▶ WORK ITEM
Print exactly those lines that run from the beginning of the data to the line bearing "Genes: WP_013458181.1 or WP_013458230.1", inclusive.

-- EXERCISE INPUTS follows --

3. Adenylate cyclase (ADNCYC), EC 4.6.1.1
   ATP → CAMP + Diphosphate  (cytosol)
   Genes: WP_013457460.1

4. 3',5'-cyclic-nucleotide phosphodiesterase (PDE1), EC 3.1.4.53
   CAMP + H2O → AMP + H+  (cytosol)
   Genes: WP_013457456.1

5. Adenosine kinase (ADNK1), EC 2.7.1.74
   Adenosine + ATP → ADP + AMP + H+  (cytosol)
   Genes: WP_013458181.1 or WP_013458230.1

6. ATP amine hydrolysis (spontaneous) (ATPHs), EC 3.5.4.18
   ATP + H+ + H2O → ITP + Ammonium  (cytosol)
   Genes: spontaneous

7. Adentylate kinase (ITP) (ADK4)
   AMP + ITP ⇌ ADP + IDP  (cytosol)
   Genes: WP_013458230.1

8. Nucleoside triphosphate pyrophosphorylase (itp) (NTPP9), EC 3.6.1.8
   H2O + ITP → H+ + IMP + Diphosphate  (cytosol)
   Genes: WP_013457152.1 or WP_013458536.1

9. Cytosine deaminase (CSND), EC 3.5.4.1
   Cytosine + H+ + H2O → Ammonium + Uracil  (cytosol)
   Genes: WP_013457808.1

10. Deoxyuridine phosphorylase (DURIPP), EC 2.4.2.4
   Deoxyuridine + Phosphate ⇌ 2-Deoxy-D-ribose 1-phosphate + Uracil  (cytosol)
   Genes: WP_013457412.1 or WP_041553938.1 or WP_041554575.1

11. Purine-nucleoside phosphorylase (Deoxyadenosine) (PUNP2), EC 2.4.2.1
   Deoxyadenosine + Phosphate ⇌ 2-Deoxy-D-ribose 1-phosphate + Adenine  (cytosol)
   Genes: WP_013457412.1 or WP_041554575.1

12. Purine-nucleoside phosphorylase (Deoxyguanosine) (PUNP4), EC 2.4.2.4
   Deoxyguanosine + Phosphate ⇌ 2-Deoxy-D-ribose 1-phosphate + Guanine  (cytosol)
   Genes: WP_013457412.1 or WP_041554575.1

13. Purine-nucleoside phosphorylase (Deoxyinosine) (PUNP6), EC 2.4.2.4
   Deoxyinosine + Phosphate ⇌ 2-Deoxy-D-ribose 1-phosphate + Hypoxanthine  (cytosol)
   Genes: WP_013457412.1 or WP_041554575.1

14. Thymidine phosphorylase (TMDPP), EC 2.4.2.4
   Phosphate + Thymidine ⇌ 2-Deoxy-D-ribose 1-phosphate + Thymine  (cytosol)
   Genes: WP_041553938.1

15. Hypoxanthine phosphoribosyltransferase (Hypoxanthine) (HXPRT), EC 2.4.2.8
   Hypoxanthine + 5-Phospho-alpha-D-ribose 1-diphosphate → IMP + Diphosphate  (cytosol)
   Genes: WP_013456943.1 or WP_013457942.1

16. Purine-nucleoside phosphorylase (Inosine) (PUNP5), EC 2.4.2.15
   Inosine + Phosphate ⇌ Hypoxanthine + Alpha-D-Ribose 1-phosphate  (cytosol)
   Genes: WP_013457412.1 or WP_041554575.1

17. Purine-nucleoside phosphorylase (Adenosine) (PUNP1), EC 2.4.2.1
   Adenosine + Phosphate ⇌ Adenine + Alpha-D-Ribose 1-phosphate  (cytosol)
   Genes: WP_013457412.1 or WP_041554575.1

18. Adenine deaminase (ADD), EC 3.5.4.2
   Adenine + H+ + H2O → Hypoxanthine + Ammonium  (cytosol)
   Genes: WP_013457298.1

19. Adenine phosphoribosyltransferase (ADPT), EC 2.4.2.8
   Adenine + 5-Phospho-alpha-D-ribose 1-diphosphate → AMP + Diphosphate  (cytosol)
   Genes: WP_041554001.1 or WP_041554565.1

20. Purine-nucleoside phosphorylase (Guanosine) (PUNP3), EC 2.4.2.15
   Guanosine + Phosphate ⇌ Guanine + Alpha-D-Ribose 1-phosphate  (cytosol)
   Genes: WP_013457412.1 or WP_041554575.1

21. Guanine deaminase (GUAD), EC 3.5.4.3
   Guanine + H+ + H2O → Ammonium + Xanthine  (cytosol)
   Genes: WP_013457535.1

22. Purine-nucleoside phosphorylase (Xanthosine) (PUNP7), EC 2.4.2.1
   Phosphate + Xanthosine ⇌ Alpha-D-Ribose 1-phosphate + Xanthine  (cytosol)
   Genes: WP_013457412.1 or WP_041554575.1

23. Pyrimidine-nucleoside phosphorylase (uracil) (PYNP2r), EC 2.4.2.3
   Phosphate + Uridine ⇌ Alpha-D-Ribose 1-phosphate + Uracil  (cytosol)
   Genes: WP_041553938.1

24. Uracil phosphoribosyltransferase (UPPRT), EC 2.4.2.9
   5-Phospho-alpha-D-ribose 1-diphosphate + Uracil → Diphosphate + UMP  (cytosol)
   Genes: WP_013457344.1 or WP_013457595.1

25. 5'-nucleotidase (UMP) (NTD2), EC 3.1.3.5
   H2O + UMP → Phosphate + Uridine  (cytosol)
   Genes: WP_013456920.1 or WP_013458507.1

26. Uridine kinase  ATPUridine (URIK1), EC 2.7.1.48
   ATP + Uridine → ADP + H+ + UMP  (cytosol)
   Genes: WP_013457446.1

27. UMP kinase (UMPK), EC 2.7.4.4
   ATP + UMP ⇌ ADP + UDP  (cytosol)
   Genes: WP_013457721.1 or WP_013458400.1

28. Uridine kinase (GTP:Uridine) (URIK2), EC 2.7.1.48
   GTP + Uridine → GDP + H+ + UMP  (cytosol)
   Genes: WP_013457446.1

29. Xanthine phosphoribosyltransferase (XPPT), EC 2.4.2.8
   5-Phospho-alpha-D-ribose 1-diphosphate + Xanthine → Diphosphate + Xanthosine 5'-phosphate  (cytosol)
   Genes: WP_013457942.1

30. Guanine phosphoribosyltransferase (GUAPRT), EC 2.4.2.8
   Guanine + 5-Phospho-alpha-D-ribose 1-diphosphate → GMP + Diphosphate  (cytosol)
   Genes: WP_013456943.1 or WP_013457942.1 or WP_041554565.1

31. Guanylate kinase (GMP:ATP) (GK1), EC 2.7.4.8
   ATP + GMP ⇌ ADP + GDP  (cytosol)
   Genes: WP_013458112.1

32. Cytidine deaminase (CYTD), EC 3.5.4.5
   Cytidine + H+ + H2O → Ammonium + Uridine  (cytosol)
   Genes: WP_013457826.1

33. ATP:cytidine 5'-phosphotransferase (CYTDK1), EC 2.7.1.48
   ATP + Cytidine → ADP + CMP + H+  (cytosol)
   Genes: WP_013457446.1

34. Cytidine kinase (GTP) (CYTDK2), EC 2.7.1.48
   Cytidine + GTP → CMP + GDP + H+  (cytosol)
   Genes: WP_013457446.1

35. Cytidylate kinase (CMP) (CYTK1), EC 2.7.4.25
   ATP + CMP ⇌ ADP + CDP  (cytosol)
   Genes: WP_013457721.1 or WP_013458400.1

36. Nucleoside-diphosphate kinase (ATP:CDP) (NDPK3), EC 2.7.4.6
   ATP + CDP ⇌ ADP + CTP  (cytosol)
   Genes: WP_013458736.1

37. Nucleoside triphosphate pyrophosphorylase (ctp) (NTPP4), EC 3.6.1.8
   CTP + H2O → CMP + H+ + Diphosphate  (cytosol)
   Genes: WP_013457152.1 or WP_013457223.1

38. Pyruvate kinase(4) (PYK4), EC 2.7.1.40
   CDP + H+ + Phosphoenolpyruvate → CTP + Pyruvate  (cytosol)
   Genes: WP_013456640.1

39. Ribonucleoside-diphosphate reductase (CDP) (RNDR3), EC 1.17.4.1
   CDP + Reduced thioredoxin → DCDP + H2O + Oxidized thioredoxin  (cytosol)
   Genes: WP_013449695.1 or WP_013457570.1 or WP_013458521.1

40. Cytidylate kinase (dCMP) (CYTK2), EC 2.7.4.25
   ATP + DCMP ⇌ ADP + DCDP  (cytosol)
   Genes: WP_013457721.1 or WP_013458400.1

41. Nucleoside-diphosphate kinase (ATP:dCDP) (NDPK7), EC 2.7.4.6
   ATP + DCDP ⇌ ADP + DCTP  (cytosol)
   Genes: WP_013458736.1

42. DCTP deaminase (DCTPD), EC 3.5.4.13
   DCTP + H+ + H2O → DUTP + Ammonium  (cytosol)
   Genes: WP_013449681.1

43. DUTP diphosphatase (DUTPDP), EC 3.6.1.23
   DUTP + H2O → DUMP + H+ + Diphosphate  (cytosol)
   Genes: WP_013458360.1

44. 5'-nucleotidase (dUMP) (NTD1), EC 3.1.3.89
   DUMP + H2O → Deoxyuridine + Phosphate  (cytosol)
   Genes: WP_013456920.1 or WP_013458507.1

45. Deoxyuridine kinase (ATP:Deoxyuridine) (DURIK1), EC 2.7.1.21
   ATP + Deoxyuridine → ADP + DUMP + H+  (cytosol)
   Genes: WP_013457547.1

46. Uridylate kinase (dUMP) (URIDK2r), EC 2.7.4.9
   ATP + DUMP ⇌ ADP + DUDP  (cytosol)
   Genes: WP_013457721.1 or WP_013458400.1

47. Nucleoside-diphosphate kinase (ATP:dUDP) (NDPK6), EC 2.7.4.6
   ATP + DUDP ⇌ ADP + DUTP  (cytosol)
   Genes: WP_013458736.1

48. Nucleoside triphosphate pyrophosphorylase (dctp) (NTPP3), EC 3.6.1.65
   DCTP + H2O → DCMP + H+ + Diphosphate  (cytosol)
   Genes: WP_013457152.1 or WP_013457223.1 or WP_013458360.1

49. Deoxycytidine deaminase (DCYTD), EC 3.5.4.5
   Deoxycytidine + H+ + H2O → Deoxyuridine + Ammonium  (cytosol)
   Genes: WP_013457826.1

50. Diguanylate cyclase (DGUNC)
   2 GTP → 2 Diphosphate + Cyclic diguanosine monophosphate  (cytosol)
   Genes: WP_013456746.1 or WP_013456796.1 or WP_013457080.1 or WP_013457636.1 or WP_013457664.1 or WP_013457665.1 or WP_041553971.1 or WP_041554175.1 or WP_049773533.1 or WP_083804297.1

51. GTP diphosphohydrolase (GTPH1), EC 3.6.1.5
   GTP + 2 H2O → GMP + 2 H+ + 2 Phosphate  (cytosol)
   Genes: WP_013457017.1

52. GTP amine hydrolysis (spontaneous) (GTPHs)
   GTP + H+ + H2O → Ammonium + XTP  (cytosol)
   Genes: spontaneous

53. Nucleoside triphosphate pyrophosphorylase (xtp) (NTPP11), EC 3.6.1.66
   H2O + XTP → H+ + Diphosphate + Xanthosine 5'-phosphate  (cytosol)
   Genes: WP_013458536.1

54. Linear diguanylate phosphodiesterase (LDGUNPD)
   H2O + 5-Phosphoguanylyl(3->5)guanosine → 2 GMP + H+  (cytosol)

55. Nucleoside-diphosphate kinase (ATP:GDP) (NDPK1), EC 2.7.4.6
   ATP + GDP ⇌ ADP + GTP  (cytosol)
   Genes: WP_013458736.1

56. Nucleoside-diphosphate kinase (ATP:UDP) (NDPK2), EC 2.7.4.6
   ATP + UDP ⇌ ADP + UTP  (cytosol)
   Genes: WP_013458736.1

57. Nucleoside triphosphate pyrophosphorylase (utp) (NTPP8), EC 3.6.1.8
   H2O + UTP → H+ + Diphosphate + UMP  (cytosol)
   Genes: WP_013457152.1

58. Nicotinate-nucleotide adenylyltransferase (NNATr), EC 2.7.7.18
   ATP + H+ + Nicotinate D-ribonucleotide ⇌ Deamino-NAD+ + Diphosphate  (cytosol)
   Genes: WP_013457169.1

59. Nucleoside triphosphate pyrophosphorylase (gtp) (NTPP2), EC 3.6.1.8
   GTP + H2O → GMP + H+ + Diphosphate  (cytosol)
   Genes: WP_013457152.1 or WP_013457223.1

60. Nucleoside triphosphate pyrophosphorylase (atp) (NTPP6), EC 3.6.1.8
   ATP + H2O → AMP + H+ + Diphosphate  (cytosol)
   Genes: WP_013457152.1

61. Pyruvate kinase(2) (PYK2), EC 2.7.1.40
   H+ + Phosphoenolpyruvate + UDP → Pyruvate + UTP  (cytosol)
   Genes: WP_013456640.1

62. Pyruvate kinase(3) (PYK3), EC 2.7.1.40
   GDP + H+ + Phosphoenolpyruvate → GTP + Pyruvate  (cytosol)
   Genes: WP_013456640.1

63. Ribonucleoside-diphosphate reductase (ADP) (RNDR1), EC 1.17.4.1
   ADP + Reduced thioredoxin → DADP + H2O + Oxidized thioredoxin  (cytosol)
   Genes: WP_013449695.1 or WP_013457570.1 or WP_013458521.1

64. Deoxyadenylate kinase (DADK), EC 2.7.4.3
   ATP + DAMP ⇌ ADP + DADP  (cytosol)
   Genes: WP_013457777.1 or WP_013458230.1

65. Nucleoside-diphosphate kinase (ATP:dADP) (NDPK8), EC 2.7.4.6
   ATP + DADP ⇌ ADP + DATP  (cytosol)
   Genes: WP_013458736.1

66. DATP amine hydrolysis (spontaneous) (DATPHs)
   DATP + H+ + H2O → DITP + Ammonium  (cytosol)
   Genes: spontaneous

67. Nucleoside triphosphate pyrophosphorylase (ditp) (NTPP10), EC 3.6.1.66
   DITP + H2O → DIMP + H+ + Diphosphate  (cytosol)
   Genes: WP_013457152.1 or WP_013458536.1

68. 5'-nucleotidase (dIMP) (NTD12)
   DIMP + H2O → Deoxyinosine + Phosphate  (cytosol)

69. Nucleoside triphosphate pyrophosphorylase (datp) (NTPP5), EC 3.6.1.19
   DATP + H2O → DAMP + H+ + Diphosphate  (cytosol)
   Genes: WP_013457152.1

70. Ribonucleoside-diphosphate reductase (GDP) (RNDR2), EC 1.17.4.1
   GDP + Reduced thioredoxin → DGDP + H2O + Oxidized thioredoxin  (cytosol)
   Genes: WP_013449695.1 or WP_013457570.1 or WP_013458521.1

71. Deoxyguanylate kinase (dGMP:ATP) (DGK1), EC 2.7.4.8
   ATP + DGMP ⇌ ADP + DGDP  (cytosol)
   Genes: WP_013458112.1

72. Nucleoside-diphosphate kinase (ATP:dGDP) (NDPK5), EC 2.7.4.6
   ATP + DGDP ⇌ ADP + DGTP  (cytosol)
   Genes: WP_013458736.1

73. Nucleoside triphosphate pyrophosphorylase (dgtp) (NTPP1), EC 3.6.1.19
   DGTP + H2O → DGMP + H+ + Diphosphate  (cytosol)
   Genes: WP_013457152.1 or WP_013457223.1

-- EXERCISE INPUTS concluded --

▶ OUTPUT FOR THIS EXERCISE
3. Adenylate cyclase (ADNCYC), EC 4.6.1.1
   ATP → CAMP + Diphosphate  (cytosol)
   Genes: WP_013457460.1

4. 3',5'-cyclic-nucleotide phosphodiesterase (PDE1), EC 3.1.4.53
   CAMP + H2O → AMP + H+  (cytosol)
   Genes: WP_013457456.1

5. Adenosine kinase (ADNK1), EC 2.7.1.74
   Adenosine + ATP → ADP + AMP + H+  (cytosol)
   Genes: WP_013458181.1 or WP_013458230.1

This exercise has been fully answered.